> _WORK TASK_: Pick out every line of the entries below where "fhuC" occurs, and copy those lines.

Start of Block

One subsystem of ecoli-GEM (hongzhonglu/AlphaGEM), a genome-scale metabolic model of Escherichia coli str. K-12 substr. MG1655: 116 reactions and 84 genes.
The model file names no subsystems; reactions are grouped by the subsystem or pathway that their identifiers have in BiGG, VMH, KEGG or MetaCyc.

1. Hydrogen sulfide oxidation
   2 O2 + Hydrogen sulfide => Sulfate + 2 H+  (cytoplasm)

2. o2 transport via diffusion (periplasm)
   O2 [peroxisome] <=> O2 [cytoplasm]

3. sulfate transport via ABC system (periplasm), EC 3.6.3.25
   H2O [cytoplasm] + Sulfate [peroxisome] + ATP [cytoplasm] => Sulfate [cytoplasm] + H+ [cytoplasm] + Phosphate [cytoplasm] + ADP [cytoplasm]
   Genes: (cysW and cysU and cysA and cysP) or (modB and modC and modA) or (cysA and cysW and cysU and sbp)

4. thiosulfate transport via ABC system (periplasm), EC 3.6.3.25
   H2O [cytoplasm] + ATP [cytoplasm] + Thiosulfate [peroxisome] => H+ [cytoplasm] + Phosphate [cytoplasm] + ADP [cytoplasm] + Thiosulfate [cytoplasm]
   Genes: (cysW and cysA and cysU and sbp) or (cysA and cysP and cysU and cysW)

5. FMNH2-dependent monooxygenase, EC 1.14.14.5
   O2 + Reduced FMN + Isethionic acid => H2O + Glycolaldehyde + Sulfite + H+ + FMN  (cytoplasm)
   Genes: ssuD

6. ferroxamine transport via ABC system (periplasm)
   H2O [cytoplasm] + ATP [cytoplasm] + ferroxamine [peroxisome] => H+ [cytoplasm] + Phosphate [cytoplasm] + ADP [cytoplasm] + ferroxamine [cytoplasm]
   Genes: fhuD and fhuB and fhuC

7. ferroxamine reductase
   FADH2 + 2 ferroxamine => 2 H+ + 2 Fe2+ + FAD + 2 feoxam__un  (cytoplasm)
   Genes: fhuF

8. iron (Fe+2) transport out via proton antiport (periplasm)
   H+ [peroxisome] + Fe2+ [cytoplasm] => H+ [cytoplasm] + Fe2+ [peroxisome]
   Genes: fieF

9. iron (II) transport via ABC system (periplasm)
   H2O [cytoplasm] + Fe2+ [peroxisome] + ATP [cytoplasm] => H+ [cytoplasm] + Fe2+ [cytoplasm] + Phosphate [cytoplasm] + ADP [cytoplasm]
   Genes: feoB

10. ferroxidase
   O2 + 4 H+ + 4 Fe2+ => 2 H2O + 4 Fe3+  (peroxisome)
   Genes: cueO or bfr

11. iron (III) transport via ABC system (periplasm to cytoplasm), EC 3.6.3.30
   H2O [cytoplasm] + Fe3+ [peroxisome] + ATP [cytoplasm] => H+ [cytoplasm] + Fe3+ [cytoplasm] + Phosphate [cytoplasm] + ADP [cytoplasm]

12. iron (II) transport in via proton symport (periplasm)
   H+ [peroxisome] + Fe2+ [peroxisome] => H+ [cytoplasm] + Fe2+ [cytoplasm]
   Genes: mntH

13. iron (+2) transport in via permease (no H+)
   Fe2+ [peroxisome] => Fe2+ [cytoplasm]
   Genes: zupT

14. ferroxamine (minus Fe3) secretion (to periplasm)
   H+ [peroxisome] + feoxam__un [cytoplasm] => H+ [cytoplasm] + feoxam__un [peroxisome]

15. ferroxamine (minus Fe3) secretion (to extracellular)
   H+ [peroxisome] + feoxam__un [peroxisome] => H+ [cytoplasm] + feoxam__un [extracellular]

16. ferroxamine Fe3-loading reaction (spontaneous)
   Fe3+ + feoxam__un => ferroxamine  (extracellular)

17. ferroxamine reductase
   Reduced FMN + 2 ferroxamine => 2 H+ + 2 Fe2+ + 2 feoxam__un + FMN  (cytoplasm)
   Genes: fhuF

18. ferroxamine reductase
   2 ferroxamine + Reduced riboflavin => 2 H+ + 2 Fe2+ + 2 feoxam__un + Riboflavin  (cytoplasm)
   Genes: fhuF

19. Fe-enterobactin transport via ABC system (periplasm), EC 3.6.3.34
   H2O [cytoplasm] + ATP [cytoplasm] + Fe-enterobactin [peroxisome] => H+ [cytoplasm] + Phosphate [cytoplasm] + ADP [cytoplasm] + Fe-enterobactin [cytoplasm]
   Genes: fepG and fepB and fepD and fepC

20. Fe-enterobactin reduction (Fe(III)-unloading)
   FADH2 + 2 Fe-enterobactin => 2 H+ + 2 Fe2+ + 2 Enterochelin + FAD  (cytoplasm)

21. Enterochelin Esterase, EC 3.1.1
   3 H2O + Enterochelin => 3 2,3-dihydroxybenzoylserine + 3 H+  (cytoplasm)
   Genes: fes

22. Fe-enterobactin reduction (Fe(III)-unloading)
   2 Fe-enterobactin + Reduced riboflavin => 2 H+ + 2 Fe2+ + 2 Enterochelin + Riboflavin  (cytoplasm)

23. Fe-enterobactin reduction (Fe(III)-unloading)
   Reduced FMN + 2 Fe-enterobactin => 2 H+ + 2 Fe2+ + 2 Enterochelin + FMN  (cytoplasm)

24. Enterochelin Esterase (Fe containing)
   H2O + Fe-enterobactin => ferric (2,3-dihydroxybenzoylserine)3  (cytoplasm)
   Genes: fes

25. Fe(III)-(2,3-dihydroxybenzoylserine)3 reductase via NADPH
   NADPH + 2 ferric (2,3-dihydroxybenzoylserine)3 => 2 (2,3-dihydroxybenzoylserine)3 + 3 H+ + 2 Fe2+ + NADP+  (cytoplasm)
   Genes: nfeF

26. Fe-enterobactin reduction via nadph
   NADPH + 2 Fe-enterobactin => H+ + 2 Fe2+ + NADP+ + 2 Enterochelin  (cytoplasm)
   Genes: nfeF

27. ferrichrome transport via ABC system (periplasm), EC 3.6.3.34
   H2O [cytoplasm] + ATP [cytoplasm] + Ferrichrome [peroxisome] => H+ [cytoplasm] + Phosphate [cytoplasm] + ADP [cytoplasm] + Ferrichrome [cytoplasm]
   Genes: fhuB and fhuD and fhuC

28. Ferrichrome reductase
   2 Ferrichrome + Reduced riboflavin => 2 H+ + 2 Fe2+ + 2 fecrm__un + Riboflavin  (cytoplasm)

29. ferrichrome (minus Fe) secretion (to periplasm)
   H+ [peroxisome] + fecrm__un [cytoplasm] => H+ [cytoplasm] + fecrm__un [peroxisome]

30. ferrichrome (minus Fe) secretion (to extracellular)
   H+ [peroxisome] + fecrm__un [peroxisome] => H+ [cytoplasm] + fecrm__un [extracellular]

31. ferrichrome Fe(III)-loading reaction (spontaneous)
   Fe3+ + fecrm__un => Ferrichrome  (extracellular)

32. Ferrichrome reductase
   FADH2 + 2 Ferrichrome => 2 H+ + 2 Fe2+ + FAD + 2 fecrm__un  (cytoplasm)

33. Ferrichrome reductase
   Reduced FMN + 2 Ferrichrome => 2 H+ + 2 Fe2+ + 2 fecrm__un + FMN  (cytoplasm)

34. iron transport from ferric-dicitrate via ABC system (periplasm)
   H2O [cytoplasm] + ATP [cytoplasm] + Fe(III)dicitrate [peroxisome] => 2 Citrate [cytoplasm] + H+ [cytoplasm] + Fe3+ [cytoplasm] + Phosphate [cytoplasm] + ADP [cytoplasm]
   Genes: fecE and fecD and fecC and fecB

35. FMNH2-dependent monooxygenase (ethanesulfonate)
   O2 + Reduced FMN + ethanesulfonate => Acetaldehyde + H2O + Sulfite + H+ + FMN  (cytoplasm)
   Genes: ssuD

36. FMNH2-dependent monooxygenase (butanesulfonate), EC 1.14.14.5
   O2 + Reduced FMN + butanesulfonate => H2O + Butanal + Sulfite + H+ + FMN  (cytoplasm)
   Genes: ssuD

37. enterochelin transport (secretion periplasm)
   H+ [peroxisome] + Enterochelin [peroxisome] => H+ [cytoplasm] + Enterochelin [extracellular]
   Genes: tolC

End of Block

> _PROBLEM SOLUTION_:
   Genes: fhuD and fhuB and fhuC
   Genes: fhuB and fhuD and fhuC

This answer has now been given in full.